§ **YOUR TASK**
Reproduce exactly the lines from the top of the records below through the line holding "Parent terms: is".
Top of SOURCE RECORDS
MapMan bin: Coenzyme metabolism > iron-sulfur cluster assembly machinery > cytosolic CIA system > assembly phase
Species: Phyllostachys edulis
Database: MapMan bin assignment (PLAZA 5.0)
Identifier: 7.11.3.1
Parent terms: is a Coenzyme metabolism > iron-sulfur cluster assembly machinery > cytosolic CIA system
Child terms with annotated genes: Coenzyme metabolism > iron-sulfur cluster assembly machinery > cytosolic CIA system > assembly phase > electron donor complex (4); Coenzyme metabolism > iron-sulfur cluster assembly machinery > cytosolic CIA system > assembly phase > scaffold protein (NBP35) (5)

Coenzyme metabolism > iron-sulfur cluster assembly machinery > cytosolic CIA system > assembly phase > electron donor complex (4):
- PH02Gene30853
- PH02Gene00335
- PH02Gene17465
- PH02Gene45319

Coenzyme metabolism > iron-sulfur cluster assembly machinery > cytosolic CIA system > assembly phase > scaffold protein (NBP35) (5):
PH02Gene03243 PH02Gene06164 PH02Gene11327 PH02Gene42870 PH02Gene42871
Biosynthesis of secondary metabolites in Kluyveromyces marxianus (part 3 of 6)
Subsystem of ecModel_batch_curated (Yeast-Species-GEMs, ec_Kluyveromyces_marxianus_GEM), a genome-scale metabolic model of Kluyveromyces marxianus. It holds 887 reactions and 268 genes.

- CoA + 3-oxo-cis-hexadec-9-enoyl-CoA → acetyl-CoA + cis-tetradec-7-enoyl-CoA in the peroxisome. acetyl-CoA C-acyltransferase (cis-tetradec-7-enoyl-CoA) (EC 2.3.1.16), encoded by POT1.
- oxygen + cis-tetradec-7-enoyl-CoA → hydrogen peroxide + trans-2,cis-7-tetradecadienoyl-CoA in the peroxisome. acyl-CoA oxidase (cis-tetradec-7-enoyl-CoA) (EC 1.3.3.6), encoded by POX1.
- CoA + 3-oxo-cis-tetradec-7-enoyl-CoA → acetyl-CoA + cis-dodec-5-enoyl-CoA in the peroxisome. acetyl-CoA C-acyltransferase (cis-dodec-5-enoyl-CoA) (EC 2.3.1.16), encoded by POT1.
- oxygen + cis-dodec-5-enoyl-CoA → hydrogen peroxide + trans-2,cis-5-dodecadienoyl-CoA in the peroxisome. acyl-CoA oxidase (cis-dodec-5-enoyl-CoA) (EC 1.3.3.6), encoded by POX1.
- CoA + 3-oxo-cis-dodec-5-enoyl-CoA → acetyl-CoA + cis-dec-3-enoyl-CoA in the peroxisome. acetyl-CoA C-acyltransferase (cis-dec-3-enoyl-CoA) (EC 2.3.1.16), encoded by POT1.
- CoA + 3-oxo-cis-octadec-9-enoyl-CoA → acetyl-CoA + cis-hexadec-7-enoyl-CoA in the peroxisome. acetyl-CoA C-acyltransferase (cis-hexadec-7-enoyl-CoA) (EC 2.3.1.16), encoded by POT1.
- oxygen + cis-hexadec-7-enoyl-CoA → hydrogen peroxide + trans-2,cis-7-hexadecadienoyl-CoA in the peroxisome. acyl-CoA oxidase (cis-hexadec-7-enoyl-CoA) (EC 1.3.3.6), encoded by POX1.
- CoA + 3-oxo-cis-hexadec-7-enoyl-CoA → acetyl-CoA + cis-tetradec-5-enoyl-CoA in the peroxisome. acetyl-CoA C-acyltransferase (cis-tetradec-5-enoyl-CoA) (EC 2.3.1.16), encoded by POT1.
- oxygen + cis-tetradec-5-enoyl-CoA → hydrogen peroxide + trans-2,cis-5-tetradecadienoyl-CoA in the peroxisome. acyl-CoA oxidase (cis-tetradec-5-enoyl-CoA) (EC 1.3.3.6), encoded by POX1.
- CoA + 3-oxo-cis-tetradec-5-enoyl-CoA → acetyl-CoA + cis-dodec-3-enoyl-CoA in the peroxisome. acetyl-CoA C-acyltransferase (cis-dodec-3-enoyl-CoA) (EC 2.3.1.16), encoded by POT1.
- palmitoleoyl-CoA(4-) + glycerol 3-phosphate → CoA + 1-acyl-sn-glycerol 3-phosphate (16:1) in the endoplasmic reticulum membrane. glycerol-3-phosphate acyltransferase (16:1), ER membrane (EC 2.3.1.15, 2.3.1.42), encoded by SCT1 or GPT2.
- palmitoleoyl-CoA(4-) + 1-acyl-sn-glycerol 3-phosphate (16:1) → CoA + phosphatidate (1-16:1, 2-16:1) in the endoplasmic reticulum membrane. 1-acyl-sn-glycerol-3-phosphate acyltransferase (1-16:1, 2-16:1), ER membrane (EC 2.3.1.23, 2.3.1.51), encoded by ALE1.
- H2O + phosphatidate (1-16:1, 2-16:1) → phosphate + diglyceride (1-16:1, 2-16:1) in the endoplasmic reticulum membrane. PA phosphatase (1-16:1, 2-16:1), ER membrane (EC 3.1.3.4), encoded by PAH1.
- diglyceride (1-16:1, 2-16:1) + CTP → H+ + phosphatidate (1-16:1, 2-16:1) + CDP in the endoplasmic reticulum membrane. DAG kinase (1-16:1, 2-16:1), ER membrane (EC 2.7.1.174), encoded by DGK1.
- H+ [endoplasmic reticulum membrane] + phosphatidate (1-16:1, 2-16:1) [endoplasmic reticulum membrane] + CTP [endoplasmic reticulum membrane] + 3.1141e-05 prot_W0TFG2 [cytoplasm] → diphosphate [endoplasmic reticulum membrane] + CDP-diacylglycerol (1-16:1, 2-16:1) [endoplasmic reticulum membrane]. CDP-diacylglycerol synthase (1-16:1, 2-16:1), ER membrane (No1), encoded by CDS1.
Bottom of SOURCE RECORDS
§ **ANSWER SECTION**
MapMan bin: Coenzyme metabolism > iron-sulfur cluster assembly machinery > cytosolic CIA system > assembly phase
Species: Phyllostachys edulis
Database: MapMan bin assignment (PLAZA 5.0)
Identifier: 7.11.3.1
Parent terms: is a Coenzyme metabolism > iron-sulfur cluster assembly machinery > cytosolic CIA system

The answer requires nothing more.